The post-adjutant obeyed the order.
"Now, Bill the Bomber," demanded Lanigan, "tell me and the bunch what's the big idea of the arsenal, in a peaceful American city?"
"Is it peaceful?" screamed the captive, at bay. "There are soldiers marching with guns. There are men threatening and cursing! There are—"
"Hold right on—right where you are! Are you naturalized?"
"No!"
"Well, let me tell you, you red-gilled Bullshevist, that till you're a voting American citizen, our private and personal and strictly family rows are none of your damn' business! All American citizens kindly applaud!"
He was answered by cheers, stamping feet, and clapping hands.
"Contrary-minded?" he invited in the silence that followed.
"Hiss a few hisses, you snakes!" he urged. "Or show those red flags you're carrying in your pockets!"
There was no demonstration, either by act or by word.
Lanigan pushed his captive to the rear of the platform and jolted him down into a chair behind which, on the wall, was draped a large United States flag. "Set there and see if you can't absorb a little of the white and blue into your system, along with the red that's already there," counseled the patriot. "You're going to hear some man-talk in a little while, and I hope 'twill do you good!"
A man in the audience rose to his feet when Lanigan marched back to the front of the rostrum.
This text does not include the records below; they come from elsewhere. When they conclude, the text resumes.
GCA_025147325.1 (dienerlab/2026_strain_course): formaldehyde assimilation II (assimilatory RuMP Cycle)
Organism: an organism or community that the file does not name
34 reactions and 8 genes.

1. D-Fructose 1-phosphate D-glyceraldehyde-3-phosphate-lyase (rxn01870_c0), EC 4.1.2.13
   D-fructose-1-phosphate <-> Glycerone-phosphate + D-Glyceraldehyde  (cytosol)
   Genes: CP102262_1_2870 or CP102262_1_3057
   KEGG R02568; MetaNetX MNXR99460

2. D-fructose-1,6-bisphosphate D-glyceraldehyde-3-phosphate-lyase (glycerone-phosphate-forming) (rxn00786_c0), EC 4.1.2.13
   D-fructose-1,6-bisphosphate <-> Glycerone-phosphate + Glyceraldehyde3-phosphate  (cytosol)
   Genes: CP102262_1_2870 or CP102262_1_3057
   KEGG R01068; MetaNetX MNXR99459

3. Sedoheptulose 1,7-bisphosphate D-glyceraldehyde-3-phosphate-lyase (rxn01334_c0), EC 4.1.2.13
   Sedoheptulose 1,7-bisphosphate <-> Glycerone-phosphate + D-Erythrose4-phosphate  (cytosol)
   Genes: CP102262_1_2870 or CP102262_1_3057
   KEGG R01829; MetaNetX MNXR99461

4. beta-D-fructose-1,6-bisphosphate D-glyceraldehyde-3-phosphate-lyase (glycerone-phosphate-forming) (rxn15116_c0), EC 4.1.2.13
   1,6-di-O-phosphonato-beta-D-fructofuranose <-> Glycerone-phosphate + Glyceraldehyde3-phosphate  (cytosol)
   Genes: CP102262_1_2870 or CP102262_1_3057

5. D-Fructose 6-phosphate:D-glyceraldehyde-3-phosphate glycolaldehyde transferase (rxn00785_c0), EC 2.2.1.1
   D-fructose-6-phosphate + Glyceraldehyde3-phosphate <-> D-Xylulose5-phosphate + D-Erythrose4-phosphate  (cytosol)
   Genes: CP102262_1_1648
   KEGG R01067; MetaNetX MNXR106812

6. D-Ribulose-5-phosphate 3-epimerase (rxn01116_c0), EC 5.1.3.1
   D-Ribulose5-phosphate <-> D-Xylulose5-phosphate  (cytosol)
   Genes: CP102262_1_1277
   KEGG R01529; MetaNetX MNXR104083

7. Sedoheptulose-7-phosphate:D-glyceraldehyde-3-phosphate glycolaldehyde transferase (rxn01200_c0), EC 2.2.1.1
   Glyceraldehyde3-phosphate + Sedoheptulose7-phosphate <-> ribose-5-phosphate + D-Xylulose5-phosphate  (cytosol)
   Genes: CP102262_1_1648
   MetaNetX MNXR107105

8. D-ribose-5-phosphate aldose-ketose-isomerase (rxn00777_c0), EC 5.3.1.6
   ribose-5-phosphate <-> D-Ribulose5-phosphate  (cytosol)
   MetaNetX MNXR106809

9. D-ribose-5-phosphate aldose-ketose-isomerase (rxn15114_c0), EC 5.3.1.6
   alpha-D-Ribose 5-phosphate <-> D-Ribulose5-phosphate  (cytosol)

10. sedoheptulose-7-phosphate:D-glyceraldehyde-3-phosphate glycolaldehydetransferase (rxn04443_c0), EC 2.2.1.1
   ribose-5-phosphate + Aminofructose 6-phosphate <-> Sedoheptulose7-phosphate + Iminoerythrose 4-phosphate  (cytosol)
   Genes: CP102262_1_1648
   MetaNetX MNXR110376

11. sedoheptulose-7-phosphate:D-glyceraldehyde-3-phosphate glyceronetransferase (rxn01333_c0), EC 2.2.1.2
   Glyceraldehyde3-phosphate + Sedoheptulose7-phosphate <-> D-fructose-6-phosphate + D-Erythrose4-phosphate  (cytosol)
   Genes: CP102262_1_1514
   KEGG R08575; MetaNetX MNXR112107

12. ATP:D-fructose-6-phosphate 1-phosphotransferase (rxn00545_c0), EC 2.7.1.11
   ATP + D-fructose-6-phosphate -> H+ + ADP + D-fructose-1,6-bisphosphate  (cytosol)
   Genes: CP102262_1_3053 or CP102262_1_3333 or CP102262_1_773
   KEGG R00756; MetaNetX MNXR106666

13. CTP:D-fructose-6-phosphate 1-phosphotransferase (rxn00554_c0), EC 2.7.1.11
   CTP + D-fructose-6-phosphate -> H+ + CDP + D-fructose-1,6-bisphosphate  (cytosol)
   Genes: CP102262_1_3053 or CP102262_1_3333 or CP102262_1_773
   KEGG R00767; MetaNetX MNXR106674

14. UTP:D-fructose-6-phosphate 1-phosphotransferase (rxn00556_c0), EC 2.7.1.11
   UTP + D-fructose-6-phosphate -> H+ + UDP + D-fructose-1,6-bisphosphate  (cytosol)
   Genes: CP102262_1_3053 or CP102262_1_3333 or CP102262_1_773
   KEGG R00769; MetaNetX MNXR106676

15. ITP:D-fructose-6-phosphate 1-phosphotransferase (rxn00557_c0), EC 2.7.1.11
   ITP + D-fructose-6-phosphate -> H+ + IDP + D-fructose-1,6-bisphosphate  (cytosol)
   Genes: CP102262_1_3053 or CP102262_1_3333 or CP102262_1_773
   KEGG R00770; MetaNetX MNXR106677

16. beta-D-Fructose 6-phosphate:D-glyceraldehyde-3-phosphate glycolaldehyde transferase (rxn15271_c0), EC 2.2.1.1
   Glyceraldehyde3-phosphate + 6-O-phosphonato-beta-D-fructofuranose <-> D-Xylulose5-phosphate + D-Erythrose4-phosphate  (cytosol)
   Genes: CP102262_1_1648

17. D-xylulose-5-phosphate:thiamin diphosphate glycolaldehydetransferase (rxn04676_c0), EC 2.2.1.1
   TPP + D-Xylulose5-phosphate <-> Glyceraldehyde3-phosphate + 2-(1,2-Dihydroxyethyl)-TPP  (cytosol)
   Genes: CP102262_1_1648
   KEGG R06861; MetaNetX MNXR110598

18. Sedoheptulose-7-phosphate:D-glyceraldehyde-3-phosphate glycolaldehyde transferase (rxn15228_c0), EC 2.2.1.1
   Glyceraldehyde3-phosphate + Sedoheptulose7-phosphate <-> D-Xylulose5-phosphate + alpha-D-Ribose 5-phosphate  (cytosol)
   Genes: CP102262_1_1648

19. sedoheptulose-7-phosphate:D-glyceraldehyde-3-phosphate glycolaldehydetransferase (rxn15630_c0), EC 2.2.1.1
   Aminofructose 6-phosphate + alpha-D-Ribose 5-phosphate <-> Sedoheptulose7-phosphate + Iminoerythrose 4-phosphate  (cytosol)
   Genes: CP102262_1_1648

20. ATP:Sedoheptulose 7-phosphate 1-phosphotransferase (rxn01343_c0), EC 2.7.1.11
   ATP + Sedoheptulose7-phosphate -> H+ + ADP + Sedoheptulose 1,7-bisphosphate  (cytosol)
   Genes: CP102262_1_3053 or CP102262_1_3333 or CP102262_1_773
   KEGG R01843; MetaNetX MNXR102510

21. CTP:Sedoheptulose 7-phosphate 1-phosphotransferase (rxn01346_c0), EC 2.7.1.11
   CTP + Sedoheptulose7-phosphate -> H+ + CDP + Sedoheptulose 1,7-bisphosphate  (cytosol)
   Genes: CP102262_1_3053 or CP102262_1_3333 or CP102262_1_773

22. UTP:Sedoheptulose 7-phosphate 1-phosphotransferase (rxn01347_c0), EC 2.7.1.11
   UTP + Sedoheptulose7-phosphate -> H+ + UDP + Sedoheptulose 1,7-bisphosphate  (cytosol)
   Genes: CP102262_1_3053 or CP102262_1_3333 or CP102262_1_773

23. ITP:Sedoheptulose 7-phosphate 1-phosphotransferase (rxn01348_c0), EC 2.7.1.11
   ITP + Sedoheptulose7-phosphate -> H+ + IDP + Sedoheptulose 1,7-bisphosphate  (cytosol)
   Genes: CP102262_1_3053 or CP102262_1_3333 or CP102262_1_773

24. D-Sedoheptulose-7-phosphate:thiamin diphosphate glycolaldehydetransferase (rxn04678_c0), EC 2.2.1.1
   TPP + Sedoheptulose7-phosphate <-> ribose-5-phosphate + 2-(1,2-Dihydroxyethyl)-TPP  (cytosol)
   Genes: CP102262_1_1648
   MetaNetX MNXR110600

25. D-Sedoheptulose-7-phosphate:thiamin diphosphate glycolaldehydetransferase (rxn15640_c0), EC 2.2.1.1
   TPP + Sedoheptulose7-phosphate <-> 2-(1,2-Dihydroxyethyl)-TPP + alpha-D-Ribose 5-phosphate  (cytosol)
   Genes: CP102262_1_1648

26. ATP:D-tagatose-6-phosphate 1-phosphotransferase (rxn02314_c0), EC 2.7.1.11
   ATP + D-Tagatose 6-phosphate -> H+ + ADP + D-Tagatose 1,6-biphosphate  (cytosol)
   Genes: CP102262_1_3053 or CP102262_1_3333 or CP102262_1_773
   KEGG R03236; MetaNetX MNXR102509

27. CTP:D-Tagatose 6-phosphate 1-phosphotransferase (rxn02315_c0), EC 2.7.1.11
   CTP + D-Tagatose 6-phosphate -> H+ + CDP + D-Tagatose 1,6-biphosphate  (cytosol)
   Genes: CP102262_1_3053 or CP102262_1_3333 or CP102262_1_773
   KEGG R03237; MetaNetX MNXR108039

28. UTP:D-Tagatose 6-phosphate 1-phosphotransferase (rxn02316_c0), EC 2.7.1.11
   UTP + D-Tagatose 6-phosphate -> H+ + UDP + D-Tagatose 1,6-biphosphate  (cytosol)
   Genes: CP102262_1_3053 or CP102262_1_3333 or CP102262_1_773
   KEGG R03238; MetaNetX MNXR108040

29. ITP:D-Tagatose 6-phosphate 1-phosphotransferase (rxn02317_c0), EC 2.7.1.11
   ITP + D-Tagatose 6-phosphate -> H+ + IDP + D-Tagatose 1,6-biphosphate  (cytosol)
   Genes: CP102262_1_3053 or CP102262_1_3333 or CP102262_1_773
   KEGG R03239; MetaNetX MNXR108041

30. CTP:D-fructose-6-phosphate 1-phosphotransferase (rxn15063_c0), EC 2.7.1.11
   CTP + 6-O-phosphonato-beta-D-fructofuranose -> H+ + CDP + 1,6-di-O-phosphonato-beta-D-fructofuranose  (cytosol)
   Genes: CP102262_1_3053 or CP102262_1_3333 or CP102262_1_773

31. UTP:D-fructose-6-phosphate 1-phosphotransferase (rxn15065_c0), EC 2.7.1.11
   UTP + 6-O-phosphonato-beta-D-fructofuranose -> H+ + UDP + 1,6-di-O-phosphonato-beta-D-fructofuranose  (cytosol)
   Genes: CP102262_1_3053 or CP102262_1_3333 or CP102262_1_773

32. ITP:D-fructose-6-phosphate 1-phosphotransferase (rxn15066_c0), EC 2.7.1.11
   ITP + 6-O-phosphonato-beta-D-fructofuranose -> H+ + IDP + 1,6-di-O-phosphonato-beta-D-fructofuranose  (cytosol)
   Genes: CP102262_1_3053 or CP102262_1_3333 or CP102262_1_773

33. ATP:D-fructose-6-phosphate 1-phosphotransferase (rxn15493_c0), EC 2.7.1.11
   ATP + 6-O-phosphonato-beta-D-fructofuranose -> H+ + ADP + 1,6-di-O-phosphonato-beta-D-fructofuranose  (cytosol)
   Genes: CP102262_1_3053 or CP102262_1_3333 or CP102262_1_773

34. Ribulose Phosphate 3 Epimerase (rxn33862_c0), EC 5.1.3.1
   L-ribulose-5-phosphate <-> L-Xylulose 5-phosphate  (cytosol)
   Genes: CP102262_1_1277

Genes: CP102262_1_3053, CP102262_1_3333, CP102262_1_773, CP102262_1_1648, CP102262_1_2870, CP102262_1_3057, CP102262_1_1277, CP102262_1_1514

"I am a voter here, yet I was born in another country. Will you allow me to ask a question, Commander Lanigan?"
"Sure! But let's start even on names. What's yours?"
"Otto Weisner!"
Lanigan made a grimace. "But even at that I'm going to keep my word and I call on all present to back me up."
"See here!" bawled a voice from a far corner. "Let that Hun wait! How about your word to us in another matter? Where's the mayor of Marion?"
"The mayor of Marion is on his way to this hall!" The soldier's face was set into a grim expression and deep ridges lined his jaws. "I gave you all once to-night his word to me that he'd stand up for us on Capitol Hill, whatever it is they're trying to put over. I got the hoot from you when I said it. You wouldn't take my word and I just told him so. Now he's coming down here for himself! I say it. If some gent would like to hoot another hoot on that subject will he kindly step up here and hoot?" He doubled his fists.
There was no indication that anybody wanted to accept the invitation.
"Very well, then!" proceeded Lanigan. "I'm in a soothing frame of mind, myself, and I hope you're all soothed, too. And so that we won't be wasting any time on a busy evening I'll state that the meeting is now open for that question, Mister Weisner. Shoot!"